### [TASK STATEMENT]
Without leaving out a single line, restate the entries below exactly.

### [DATA FOR ANALYSIS]
Organism: Homo sapiens
Source: DSigDB
Evidence: expression signature from Connectivity Map microarrays

Up in HL60 cells (2):
- IL24 (interleukin 24)
- TRDV3 (T cell receptor delta variable 3)

Down in MCF7 cells (7):
- NPIPB3 (nuclear pore complex interacting protein family member B3)
- TRMT2B (tRNA methyltransferase 2B)
- NPIPB4 (nuclear pore complex interacting protein family member B4)
- LOC613037
- NPIPB11 (nuclear pore complex interacting protein family member B11)
- EIF5A (eukaryotic translation initiation factor 5A)
- NPIPB5 (nuclear pore complex interacting protein family member B5)

Down in PC3 cells (12):
ARHGDIA, CALR, FGFR2, MRE11, PBRM1, PHLDA1, PRB1, RNF6, SORBS3, TLN1, TNP2, YWHAE

Up in PC3 cells (8):
RAB2A, EEF1D, TWF1, EIF5B, ENO1, UTP18, PGK1, SIDT2

Compound: SR-95531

### [RESPONSE]
Organism: Homo sapiens
Source: DSigDB
Evidence: expression signature from Connectivity Map microarrays

Up in HL60 cells (2):
- IL24 (interleukin 24)
- TRDV3 (T cell receptor delta variable 3)

Down in MCF7 cells (7):
- NPIPB3 (nuclear pore complex interacting protein family member B3)
- TRMT2B (tRNA methyltransferase 2B)
- NPIPB4 (nuclear pore complex interacting protein family member B4)
- LOC613037
- NPIPB11 (nuclear pore complex interacting protein family member B11)
- EIF5A (eukaryotic translation initiation factor 5A)
- NPIPB5 (nuclear pore complex interacting protein family member B5)

Down in PC3 cells (12):
ARHGDIA, CALR, FGFR2, MRE11, PBRM1, PHLDA1, PRB1, RNF6, SORBS3, TLN1, TNP2, YWHAE

Up in PC3 cells (8):
RAB2A, EEF1D, TWF1, EIF5B, ENO1, UTP18, PGK1, SIDT2

Compound: SR-95531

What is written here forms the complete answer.